Items from a data source ::
===

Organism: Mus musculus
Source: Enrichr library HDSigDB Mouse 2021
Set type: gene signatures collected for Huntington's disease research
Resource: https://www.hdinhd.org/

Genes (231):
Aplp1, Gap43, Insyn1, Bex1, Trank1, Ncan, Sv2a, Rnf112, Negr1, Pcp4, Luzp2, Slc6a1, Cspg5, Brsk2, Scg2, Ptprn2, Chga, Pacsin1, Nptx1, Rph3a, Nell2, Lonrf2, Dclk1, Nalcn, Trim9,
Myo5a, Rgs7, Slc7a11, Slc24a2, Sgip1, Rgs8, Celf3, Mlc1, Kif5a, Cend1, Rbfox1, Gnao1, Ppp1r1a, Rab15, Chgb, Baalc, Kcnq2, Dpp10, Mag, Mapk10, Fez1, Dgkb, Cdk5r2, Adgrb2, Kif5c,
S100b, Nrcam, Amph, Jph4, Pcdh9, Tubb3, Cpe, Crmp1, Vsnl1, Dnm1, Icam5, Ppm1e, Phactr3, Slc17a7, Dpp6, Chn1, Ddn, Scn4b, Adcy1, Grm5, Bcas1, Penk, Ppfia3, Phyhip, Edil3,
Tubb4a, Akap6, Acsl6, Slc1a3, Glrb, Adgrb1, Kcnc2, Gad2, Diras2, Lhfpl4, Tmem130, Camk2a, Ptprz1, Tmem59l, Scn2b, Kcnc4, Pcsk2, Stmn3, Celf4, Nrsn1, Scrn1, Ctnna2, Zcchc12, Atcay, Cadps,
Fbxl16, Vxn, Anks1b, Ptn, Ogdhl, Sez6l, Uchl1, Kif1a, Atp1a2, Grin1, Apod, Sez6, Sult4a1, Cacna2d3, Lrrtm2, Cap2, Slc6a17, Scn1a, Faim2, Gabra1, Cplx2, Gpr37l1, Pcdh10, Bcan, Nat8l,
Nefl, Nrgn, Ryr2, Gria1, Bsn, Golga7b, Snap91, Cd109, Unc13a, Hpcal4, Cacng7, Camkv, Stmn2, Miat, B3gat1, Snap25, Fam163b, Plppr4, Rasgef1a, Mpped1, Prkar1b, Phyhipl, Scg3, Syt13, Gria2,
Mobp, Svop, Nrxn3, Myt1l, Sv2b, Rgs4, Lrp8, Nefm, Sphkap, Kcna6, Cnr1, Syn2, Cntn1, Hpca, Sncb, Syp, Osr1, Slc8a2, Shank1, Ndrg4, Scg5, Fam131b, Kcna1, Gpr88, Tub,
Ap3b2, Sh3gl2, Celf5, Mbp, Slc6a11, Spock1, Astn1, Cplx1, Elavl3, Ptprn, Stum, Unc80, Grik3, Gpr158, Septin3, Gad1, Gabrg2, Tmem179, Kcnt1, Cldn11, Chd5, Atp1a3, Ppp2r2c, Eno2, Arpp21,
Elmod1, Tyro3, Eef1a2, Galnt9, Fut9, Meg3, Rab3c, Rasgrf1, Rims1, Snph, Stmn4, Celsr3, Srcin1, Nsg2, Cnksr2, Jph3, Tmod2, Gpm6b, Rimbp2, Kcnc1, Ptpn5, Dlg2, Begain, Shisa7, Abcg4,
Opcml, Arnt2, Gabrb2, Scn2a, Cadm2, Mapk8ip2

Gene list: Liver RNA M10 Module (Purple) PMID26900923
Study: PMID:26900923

===

Directions :: From the first line down to the last, give the records again exactly.

Answer to the problem ::
Organism: Mus musculus
Source: Enrichr library HDSigDB Mouse 2021
Set type: gene signatures collected for Huntington's disease research
Resource: https://www.hdinhd.org/

Genes (231):
Aplp1, Gap43, Insyn1, Bex1, Trank1, Ncan, Sv2a, Rnf112, Negr1, Pcp4, Luzp2, Slc6a1, Cspg5, Brsk2, Scg2, Ptprn2, Chga, Pacsin1, Nptx1, Rph3a, Nell2, Lonrf2, Dclk1, Nalcn, Trim9,
Myo5a, Rgs7, Slc7a11, Slc24a2, Sgip1, Rgs8, Celf3, Mlc1, Kif5a, Cend1, Rbfox1, Gnao1, Ppp1r1a, Rab15, Chgb, Baalc, Kcnq2, Dpp10, Mag, Mapk10, Fez1, Dgkb, Cdk5r2, Adgrb2, Kif5c,
S100b, Nrcam, Amph, Jph4, Pcdh9, Tubb3, Cpe, Crmp1, Vsnl1, Dnm1, Icam5, Ppm1e, Phactr3, Slc17a7, Dpp6, Chn1, Ddn, Scn4b, Adcy1, Grm5, Bcas1, Penk, Ppfia3, Phyhip, Edil3,
Tubb4a, Akap6, Acsl6, Slc1a3, Glrb, Adgrb1, Kcnc2, Gad2, Diras2, Lhfpl4, Tmem130, Camk2a, Ptprz1, Tmem59l, Scn2b, Kcnc4, Pcsk2, Stmn3, Celf4, Nrsn1, Scrn1, Ctnna2, Zcchc12, Atcay, Cadps,
Fbxl16, Vxn, Anks1b, Ptn, Ogdhl, Sez6l, Uchl1, Kif1a, Atp1a2, Grin1, Apod, Sez6, Sult4a1, Cacna2d3, Lrrtm2, Cap2, Slc6a17, Scn1a, Faim2, Gabra1, Cplx2, Gpr37l1, Pcdh10, Bcan, Nat8l,
Nefl, Nrgn, Ryr2, Gria1, Bsn, Golga7b, Snap91, Cd109, Unc13a, Hpcal4, Cacng7, Camkv, Stmn2, Miat, B3gat1, Snap25, Fam163b, Plppr4, Rasgef1a, Mpped1, Prkar1b, Phyhipl, Scg3, Syt13, Gria2,
Mobp, Svop, Nrxn3, Myt1l, Sv2b, Rgs4, Lrp8, Nefm, Sphkap, Kcna6, Cnr1, Syn2, Cntn1, Hpca, Sncb, Syp, Osr1, Slc8a2, Shank1, Ndrg4, Scg5, Fam131b, Kcna1, Gpr88, Tub,
Ap3b2, Sh3gl2, Celf5, Mbp, Slc6a11, Spock1, Astn1, Cplx1, Elavl3, Ptprn, Stum, Unc80, Grik3, Gpr158, Septin3, Gad1, Gabrg2, Tmem179, Kcnt1, Cldn11, Chd5, Atp1a3, Ppp2r2c, Eno2, Arpp21,
Elmod1, Tyro3, Eef1a2, Galnt9, Fut9, Meg3, Rab3c, Rasgrf1, Rims1, Snph, Stmn4, Celsr3, Srcin1, Nsg2, Cnksr2, Jph3, Tmod2, Gpm6b, Rimbp2, Kcnc1, Ptpn5, Dlg2, Begain, Shisa7, Abcg4,
Opcml, Arnt2, Gabrb2, Scn2a, Cadm2, Mapk8ip2

Gene list: Liver RNA M10 Module (Purple) PMID26900923
Study: PMID:26900923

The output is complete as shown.